The future of AirAsia India now depends on the Tata group, which is reportedly weighing various options.

AirAsia is facing a severe fund crunch
Money Aviation Wednesday, October 07, 2020 - 14:42

AirAsia India’s parent company AirAsia Group Bhd has reportedly stopped funding the Indian arm as the airline struggles with a cash crunch and liquidity issues, Bloomberg reported. AirAsia India has reportedly been funded only by the Tatas so far.

As per reports, the future of the airline in India would depend on Tata Group.

AirAsia India is a joint venture between the Tata group and Malaysia-based AirAsia Berhad.
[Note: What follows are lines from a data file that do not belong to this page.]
# hsa-miR-155-5p

Organism: Mus musculus
Source: miRTarBase
Content: experimentally tested microRNA to target interactions; genes are those of the organism named

Repressed targets with strong evidence (12):
- Bmal1 (basic helix-loop-helix ARNT like 1): qRT-PCR, Luciferase reporter assay, Proteomics; PMID 18299402, 20584899
- Inpp5d (inositol polyphosphate-5-phosphatase D): qRT-PCR, Luciferase reporter assay, Western blot (site GUCCUGAGAUGUUUUUAAAAAGCAUUAAA, GUCCUGAGAUGUUUUUAAAAAcguaauAA); PMID 19359473
- Cebpb (CCAAT/enhancer binding protein beta): qRT-PCR, Luciferase reporter assay, Western blot, Other; PMID 18299402
- Rela (Rela proto-oncogene, NFKB subunit): Luciferase reporter assay, Western blotting, qRT-PCR, ELISA; PMID 32042774
- Cux1 (cut-like homeobox 1): qRT-PCR, Luciferase reporter assay, Western blot; PMID 18299402
- Jarid2 (jumonji and AT-rich interaction domain containing 2): qRT-PCR, Luciferase reporter assay; PMID 18299402, 26497687, 22012620
- Ikbke (inhibitor of kappaB kinase epsilon): Luciferase reporter assay, qRT-PCR, Western blotting (site AUUGGCCAACAAACUAGCAUUAC); PMID 32309217
- Sla (src-like adaptor): qRT-PCR, Luciferase reporter assay; PMID 18299402
- Csf1r (colony stimulating factor 1 receptor): qRT-PCR, Luciferase reporter assay, Other, Proteomics; PMID 18299402, 18668040, 20452491
- Picalm (phosphatidylinositol binding clathrin assembly protein): qRT-PCR, Luciferase reporter assay, Western blot, Other; PMID 18299402
- Spi1 (Spi-1 proto-oncogene): qRT-PCR, Luciferase reporter assay, Western blot; PMID 18299402
- Hif1a (hypoxia inducible factor 1, alpha subunit): qRT-PCR, Luciferase reporter assay, Other; PMID 18299402

Weak evidence from HITS-CLIP聽, PMID 24038734 (1):
- Chrdl1 (chordin-like 1)
# Molybdenum cofactor biosynthesis
KEGG network variation map nt06025, Homo sapiens
Category: Pathway view; Cofactor/vitamin metabolism

Members
- Hypoxanthine oxidation (N00888): Hypoxanthine -- XDH -> Urate
- Molybdenum cofactor biosynthesis (N00890): GTP -- MOCS1 -> cPMP -- MOCS2 >> GPHN -> Moco -- MOCOS -> Moco(sulfide)

Diseases
- Xanthinuria (H00192)
- Molybdenum cofactor deficiency (H02311)

Cross-references
- PATH: hsa00790 hsa00230
- MD: hsa_M00880
BATF: innate immunity interactions
Curated in InnateDB. Organism: Homo sapiens.

- GATA3 physically associates with the BATF gene (physical association; BATF DNA). chromatin immunoprecipitation assay, T-helper 1 cell, peripheral blood, PMID 23232398
- GATA3 physically associates with the BATF gene (physical association; BATF DNA). chromatin immunoprecipitation assay, T-helper 2 cell, peripheral blood, PMID 23232398
- TBX21 (T-bet) physically associates with the BATF gene (physical association; BATF DNA). chromatin immunoprecipitation assay, T-helper 1 cell, peripheral blood, PMID 23232398
phytofluene
Homo sapiens, Comparative Toxicogenomics Database, MeSH C003140

Interactions in context:
- [(all-E) phytoene co-treated with phytofluene] inhibits the reaction [Estradiol results in increased activity of ESR1 protein] (PMID 17051425)
- [(all-E) phytoene co-treated with phytofluene] inhibits the reaction [Estradiol results in increased activity of ESR2 protein] (PMID 17051425)
Col4a5 (MGI:MGI:88456)
Organism: Mus musculus
Type: Gene Ontology causal activity model

Annotated activities:
- Col4a5 acts causally upstream of or within collagen-activated tyrosine kinase receptor signaling pathway [genetic interaction: PMID 10970885]
- Col4a5 acts causally upstream of or within neuromuscular junction development [mutant phenotype: PMID 17418794]
Other statements:
- Col4a5 (located in basement membrane (part of embryo)) [direct assay: PMID 18757743]
- Col4a5 (located in basement membrane (part of skeletal muscle tissue)) [direct assay: PMID 7885444]
- Col4a5 (located in basement membrane) [direct assay: PMID 9264260]
- Col4a5 (located in neuromuscular junction (part of skeletal muscle tissue)) [direct assay: PMID 7885444]
- Col4a5 (part of collagen type IV trimer) [direct assay: PMID 12101409]
MNXR118658: reaction in the MetaNetX namespace

Reaction: 2 Fe(3+) (MNXM1370984) + a [cysteine desulfurase]-(S-sulfanyl)2-[disordered-form scaffold protein] complex (MNXM147927) = a [cysteine desulfurase]-[scaffold protein-(2Fe-2S)] complex (MNXM147928)
Not balanced or not checked.

The same reaction in each source database:
- MetaCyc RXN-14387: a [cysteine desulfurase]-(S-sulfanyl)2-[disordered-form scaffold protein] complex + 2 Fe3+ => a [cysteine desulfurase]-[scaffold protein-(2Fe-2S)] complex
Glycan: (Gal)4 (GlcNAc)6 (LFuc)1 (Man)3 (Neu5Ac)4
KEGG glycan G06340

Properties
Mass: 3683.4
Composition: (Gal)4 (GlcNAc)6 (LFuc)1 (Man)3 (Neu5Ac)4

Cross-references
CCSD
GlyTouCan: G64857LW
JCGGDB: JCGG-STR012387
MS 7
KEGG glycan G00974
Also called: (Gal)1 (GlcNAc)4 (LFuc)1 (Man)3 (Neu5Ac)1 (Asn)1

## Properties
Mass: 1898.8 (Asn)
Composition: (Gal)1 (GlcNAc)4 (LFuc)1 (Man)3 (Neu5Ac)1 (Asn)1

## References
Olczak M and Watorek W. Structural analysis of N-glycans from human neutrophil azurocidin. Biochem Biophys Res Commun 293:213-9 (2002) PMID:12054586
# yicJI

Organism: Escherichia coli K-12 MG1655
Source: RegulonDB 14.5
Location: 3832219-3835929, reverse strand
Promoter sequences: the transcription start is the capital letter

Genes in order:
1. yicJ (b3657): putative xyloside transporter YicJ
2. yicI (b3656): α-D-xyloside xylohydrolase

Transcription units:
- yicJ, yicI, from promoter yicJp (sigma24), start -735 from yicJ, sequence aaaacaagttgatttgatatattaaatgaacaaattaatcttgatggcagtctgattattGgtgaagtttatagtcagttt. Weak evidence.
TGFB/SMAD signaling pathway
Targeting SMAD-Dependent Signaling: Considerations in Epithelial and Mesenchymal Solid Tumors. Farhana Runa, et al. Pharmaceuticals (Basel). 2024 Mar;17(3). PMC10975212, F1

The TGF-β/SMAD signaling pathway. (A) Ligand binding: A heteromeric complex is formed with an interaction of type II, type I receptors, and TGF-β ligands. (B) Activation of receptor: Ligand binding stimulates the type II receptor to phosphorylate and activate the type I receptor. (C) Activation of R-SMADs: Once the type I receptor is activated, it initiates phosphorylation and activation of the receptor-activated SMADs (R-SMADs, SMAD2, and SMAD3 for TGF-β signal). (D) Inhibition of R-SMAD activation: Inhibitory SMADs, SMAD7, and SMAD6 compete with R-SMADs to intervene with the type I receptor. As a result, R-SMAD activation and transmission of the SMAD signaling is prevented. (E) The complex of R-SMADs and CO-SMAD formation: Activated R-SMADs dissociate from type I receptors to form a complex with the common mediator, CO-SMAD, SMAD4. (F) The complex of R-SMAD and SMAD4 can translocate from cytoplasm to nucleus and bind to transcription factors, resulting in the transcription of target genes. Here, SMAD1, SMAD5, and SMAD8 are shown for BMP signal. Adapted from Molecular Biology of Human Cancers (Springer 2005) [28]

Candidate Homo sapiens genes, from OCR of the figure and alias matching: SMAD2, SMAD3, SMAD7, SMAD4, SMAD1, SMAD5, SMAD6
MNXR166253: [pyruvate dehydrogenase (acetyl-transferring)] kinase

Reaction: L-seryl-[pyruvate dehydrogenase E1 alpha subunit] + ATP = O-phospho-L-seryl-[pyruvate dehydrogenase E1 alpha subunit] + ADP
Not balanced or not checked.
EC numbers: 2.7.11.2 ([pyruvate dehydrogenase (acetyl-transferring)] kinase)

The same reaction in each source database:
- Rhea 23052: L-seryl-[pyruvate dehydrogenase E1 alpha subunit] + ATP = O-phospho-L-seryl-[pyruvate dehydrogenase E1 alpha subunit] + ADP + H(+)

The Tatas own 51% stake while 49% is with AirAsia Bhd.

While Bloomberg reported that AirAsia India isn’t at an immediate risk of shutting down, Aviation Minister Hardeep Singh Puri said last week that AirAsia India was shutting shop because the parent company has problems.

Trouble at AirAsia

On Tuesday, AirAsia Bhd, which hasn’t seen profits since 2014, unveiled a restructuring plan as the airline faces headwinds with the COVID-19 pandemic battering the aviation industry globally.

It said in a statement that AirAsia is facing severe liquidity constraints and that travel and border restrictions have grounded all scheduled flights, and there is no imminent return to normalcy. 
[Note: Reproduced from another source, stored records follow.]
References:
[Meister 1948] Meister, A.; Greenstein, J.P. Enzymatic hydrolysis of 2,4-diketo acids (1948), J. Biol. Chem., 175, 573-588.
[Connors 1949] Connors, W.M.; Stotz, E. The purification and properties of a triacetic acid-hydrolyzing enzyme (1949), J. Biol. Chem., 178, 881-890.
[Edwards 1956] Edwards, S.W.; Knox, W.E. Homogentisate metabolism: The isomerization of meleylacetoacetate by an enzyme which requires glutathione (1956), J. Biol. Chem., 220, 79-91.
[Hsiang 1972] Hsiang,.H.; Sim, S.S.; Mahuran, D.J.; Schmidt, Jr., D.E. Purification and properties of a diketo acid hydrolase from beef liver (1972), Biochemistry, 11, 2098-2102.
[Braun 1973] Braun, C.V.; Schmidt, Jr., D.E. Inhibition of fumarylacetoacetate fumarylhydrolase by monovalent anions (1973), Biochemistry, 12, 4878-4881.
[Mahuran 1977] Mahuran, D.J.; Angus, R.H.; Braun, C.V.; Sim, S.S.; Schmidt, Jr., D.E. Characterization and substrate specificity of fumarylacetoacetate fumarylhydrolase (1977), Can. J. Biochem., 55, 1-8.
[Lindblad 1977] Lindblad, B.; Lindstedt, S.; Steen, G. On the enzymic defects in hereditary tyrosinemia (1977), Proc. Natl. Acad. Sci. USA, 74, 4641-4645.
[Doshi 1977] Doshi, K.S.; Schmidt, Jr., D.E. Localization of fumarylacetoacetate fumarylhydrolase in rat liver (1977), Can. J. Biochem., 56, 866-868.
[Nagainis 1981] Nagainis, M.P.; Pu, W.; Cheng, B.; Taylor, K.E.; Schmidt, Jr., D.E. Effects of pH and sulfhydryl specific reagents on 4-fumarylacetoacetate fumarylhydrolase (1981), Biochim. Biophys. Acta, 657, 203-211.
[Van Faassen 1990] Van Faassen, H.; van den Berg, I.E.T.; Berger, R. Purification of human liver fumarylacetoacetase using immunoaffinity chromatography (1990), J. Biochem. Biophys. Methods, 20, 317-324.
[Laberge 1990] Laberge, C.; Grenier, A.; Valet, J.P.; Morissette, J. Fumarylacetoacetase measurement as a mass-screening procedure for hereditary tyrosinemia type I (1990), Am. J. Hum. Genet., 47, 325-328.
[Phaneuf 1991] Phaneuf, D.; Labelle, Y.; Berube, D.; Arden, K.; Cavenee, W.; Gagne, R; Tanguay, R.M. Cloning and expression of the cDNA encoding human fumarylacetoacetate hydrolase, the enzyme deficient in hereditary tyrosinemia: Assignment of the gene to chromosome 15 (1991), Am. J. Hum. Genet., 48, 525-535.
[Labelle 1991] Labelle, Y.; Phaneuf, D.; Tanguay, R.M. Cloning and expression analysis of a cDNA encoding fumarylacetoacetate hydrolase: post-transcriptional modulation in rat liver and kidney (1991), Gene, 104, 197-202.
[Klebig 1992] Klebig, M.L.; Russell, L.B.; Rinchik, E.M. Murine fumarylacetoacetate hydrolase (Fah) gene is disrupted by a neonatally lethal albino deletion that defines the hepatocyte-specific developmental regulation 1 (hsdr-1) locus (1992), Proc. Natl. Acad. Sci. USA, 89, 1363-1367.
[Kvittingen 1993] Kvittingen, E.A.; Rootwelt, H.; Brandtzaeg, P.; Bergan, A.; Berger, R. Hereditary tyrosinemia type I (1993), J. Clin. Invest., 91, 1816-1821.
[Labelle 1993a] Labelle, Y.; Puymirat, J.; Tanguay, R.M. Localization of cells in the rat brain expressing fumarylacetoacetate hydrolase, the deficient enzyme in hereditary tyrosinemia type 1 (1993), Biochim. Biophys. Acta, 1180, 250-256.
[Grompe 1993] Grompe, M.; Al-Dhalimy, M.; Finegold, M.; Ou, C.N.; Burlingame, T.; Kennaway, N.G.; Soriano, P. Loss of fumarylacetoacetate hydrolysis is responsible for the neonatal hepatic dysfunction phenotype of lethal albino mice (1993), Genes Dev., 7, 2298-2307.
[Labelle 1993b] Labelle, Y.; Phaneuf, D.; Leclerc, B.; Tanguay, R.M. Characterization of the human fumarylacetoacetate hydrolase gene and identification of a missense mutation abolishing enzymatic activity (1993), Hum. Mol. Genet., 2, 941-946.
[Awata 1994] Awata, H.; Endo, F.; Tanoue, A.; Kitano, A.; Nakano, Y.; Matsuda, I. Structural organization and analysis of the human fumarylacetoacetate hydrolase gene in tyrosinemia type I (1994), Biochim. Biophys. Acta, 1226, 168-172.
[Timm 1999] Timm, D.E.; Mueller, H.A.; Bhanumoorthy, P.; Harp, J.M.; Bunick, G.J. Crystal structure and mechanism of a carbon-carbon bond hydrolase (1999), Structure, 7, 1023-1033.
[Bateman 2001] Bateman, R.L.; Bhanumoorthy, P.; Witte, J.F.; McClard, R.W.; Grompe, M.; Timm, D.E. Mechanistic inferences from the crystal structure of fumarylacetoacetate hydrolase with a bound phosphorus-based inhibitor (2001), J. Biol. Chem., 276, 15284-15291.
[Grogan 2005] Grogan, G. Emergent mechanistic diversity of enzyme-catalysed beta-diketone cleavage (2005), Biochem. J., 388, 721-730.
[Dixon 2006] Dixon, D.P.; Edwards, R. Enzymes of tyrosine catabolism in Arabidopsis thaliana (2006), Plant Sci., 171, 360-366.
[Williams 2004] Williams, R.E.; Lock, E.A. D-serine-induced nephrotoxicity: possible interaction with tyrosine metabolism (2004), Toxicology, 201, 231-238.
[Bateman 2007] Bateman, R.L.; Ashworth, J.; Witte, J.F.; Baker, L.J.; Bhanumoorthy, P.; Timm, D.E.; Hurley, T.D.; Grompe, M.; McClard, R.W. Slow-onset inhibition of fumarylacetoacetate hydrolase by phosphinate mimics of the tetrahedral intermediate: kinetics, crystal structure and pharmacokinetics (2007), Biochem. J., 402, 251-260.
[Eggenhofer 2008] Eggenhofer, E.; Popp, F.C.; Renner, P.; Slowik, P.; Neuwinger, A.; Piso, P.; Geissler, E.K.; Schlitt, H.J.; Dahlke, M.H. Allogeneic bone marrow transplantation restores liver function in Fah-knockout mice (2008), Exp. Hematol., 36, 1507-1513.
[Werner 2009] Werner, T.V.; Hoermannsperger, G.; Schuemann, K.; Hoelzlwimmer, G.; Tsuji, S.; Haller, D. Intestinal epithelial cell proteome from wild type and TNFARE/WT mice: effect of iron on the development of chronic ileitis (2009), J. Proteome Res., 8, 3252-3264.
[Han 2013] Han, C.; Ren, C.; Zhi, T.; Zhou, Z.; Liu, Y.; Chen, F.; Peng, W.; Xie, D. Disruption of fumarylacetoacetate hydrolase causes spontaneous cell death under short-day conditions in Arabidopsis (2013), Plant Physiol., 162, 1956-1964.
[Weiss 2018] Weiss, A.K.H.; Loeffler, J.R.; Liedl, K.R.; Gstach, H.; Jansen-Duerr, P. The fumarylacetoacetate hydrolase (FAH) superfamily of enzymes multifunctional enzymes from microbes to mitochondria (2018), Biochem. Soc. Trans., 46, 295-309 .
[Macias 2019] Macias, I.; Lain, A.; Bernardo-Seisdedos, G.; Gil, D.; Gonzalez, E.; Falcon-Perez, J.M.; Millet, O. Hereditary tyrosinemia type I-associated mutations in fumarylacetoacetate hydrolase reduce the enzyme stability and increase its aggregation rate (2019), J. Biol. Chem., 294, 13051-13060 .
[Zhi 2016] Zhi, T.; Zhou, Z.; Huang, Y.; Han, C.; Liu, Y.; Zhu, Q.; Ren, C. Sugar suppresses cell death caused by disruption of fumarylacetoacetate hydrolase in Arabidopsis (2016), Planta, 244, 557-571 .
[Huang 2018] Huang, L.; Hu, C.; Cai, W.; Zhu, Q.; Gao, B.; Zhang, X.; Ren, C. Fumarylacetoacetate hydrolase is involved in salt stress response in Arabidopsis (2018), Planta, 248, 499-511 .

“An imminent default of contractual commitments will precipitate a potential liquidation of the airline. A major debt restructuring, and a renegotiation of its financial obligations are prerequisites for any raising of fresh equity which will be required to restart the airline,” it added.
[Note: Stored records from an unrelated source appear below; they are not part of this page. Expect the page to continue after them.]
Complex: LY96-TLR4 toll-like receptor complex
Organism: Homo sapiens
Complex Portal accession: CPX-2545
Also called: TLR4/MD-2 complex
Assembly: Heterotetramer

Type I membrane receptor that plays a crucial role in innate immunity by recognizing conserved patterns in diverse microbial molecules including lipoproteins, lipopeptides, lipopolysaccharide, flagellin, and nucleic acids. In the early step of bacterial infection, serum lipopolysaccharide (LPS, CHEBI:16412) binds to the N-terminal of LBP (P18428), LPS is then presented to CD14 (P08571) and transferred to LY96 or the LY96-TLR4 toll-like receptor complex. This induces the dimerization of TLR4 TIR domains, initiating CD14-dependent TLR4 endocytosis, and TICAM1/TRIF(Q8IUC6)-dependent signal transduction to promote inflammation caused by LPS.

Properties: LY96 is a soluble glycoprotein with a sandwich structure of two anti-parallel beta-sheets which lack disulfide bonds, enabling a change in the antiparallel beta-sheets spatial configuration on binding TLR4 to build a bulky internal pocket, which allows the LY96-TLR4 complex to bind to LPS. Ligand binding causes the TLR molecules to reorient their TIR domains (IPR000157), which allow docking of TIR containing proteins, such as MYD88 (Q99836) through TIR-TIR interactions.

Gene Ontology: plasma membrane (GO:0005886); toll-like receptor signaling pathway (GO:0002224); lipopolysaccharide binding (GO:0001530); receptor complex (GO:0043235); response to lipopolysaccharide (GO:0032496); transmembrane signaling receptor activity (GO:0004888); innate immune response (GO:0045087)

Components:
TLR4 (Toll-like receptor 4, UniProt O00206), 2 copies
LY96 (Lymphocyte antigen 96, UniProt Q9Y6Y9), 2 copies

Reactome: R-HSA-2201291
PDB structures: 3FXI, 4G8A
ChEMBL targets: CHEMBL3038512
Evidence: physical interaction evidence used in manual assertion (ECO:0000353); intact:EBI-1539745
References: PMID 19252480, PMID 34180006, PMID 33576548
Reaction: [Reduced NADPH---hemoprotein reductase] (MNXM728239) + O2 (MNXM735438) + L-tyrosine (MNXM76) = [Oxidized NADPH---hemoprotein reductase] (MNXM729103) + N-hydroxy-L-tyrosine (MNXM731390) + H2O (WATER)
Not balanced or not checked.
Compounds:
- [Reduced NADPH---hemoprotein reductase] (MNXM728239; keggC:C03024)
- O2 (MNXM735438; chebi:15379), O2, charge 0, SMILES O=O
- L-tyrosine (MNXM76; chebi:58315), C9H11NO3, charge 0, SMILES [NH3+][C@@H](CC1=CC=C(O)C=C1)C(=O)[O-]
- [Oxidized NADPH---hemoprotein reductase] (MNXM729103; keggC:C03161)
- N-hydroxy-L-tyrosine (MNXM731390; chebi:58547), C9H10NO4, charge -1, SMILES O=C([O-])[C@H](CC1=CC=C(O)C=C1)NO
- H2O (WATER; mnx:WATER), H2O, charge 0, SMILES [H]O[H]

The same reaction in each source database:
- KEGG: L-Tyrosine + Oxygen + [Reduced NADPH---hemoprotein reductase] <=> N-Hydroxy-L-tyrosine + [Oxidized NADPH---hemoprotein reductase] + H2O

Names: L-tyrosine,[reduced NADPH-hemoprotein reductase]:oxygen oxidoreductase (N-hydroxylating); tyrosine N-monooxygenase
EC numbers: 1.14.14.36 (tyrosine N-monooxygenase)
Source identifiers: KEGG R00730
MetaNetX MNXR106656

The Malaysia-based airline will be looking at route network rationalisation, aircraft fleet right-sizing, cost base overhaul and workforce optimisation, to ensure a leaner and more sustainable business going forward.

In the January-March quarter of 2020, AirAsia Berhad reported a loss of $188 million, while the Indian arm recorded a loss of Rs 330 crore.

On Monday, it shut down its Japan operations.

The company also approached Tatas earlier to sell its stake in the Indian airline to Tata group.

Tata Group’s stand on AirAsia India

While the Tata group has not made any official announcement or commitment towards AirAsia India’s operations, reports suggest the Tata Group is looking at various options with regard to AirAsia India.

Business Standard reported on Wednesday that Tata Sons is looking to invest another Rs 300 crore via optionally convertible debentures (OCDs). Through this investment via OCDs, Tata Sons will be able to convert the debt into equity later, thus reducing AirAsia Berhad’s stake in the airline.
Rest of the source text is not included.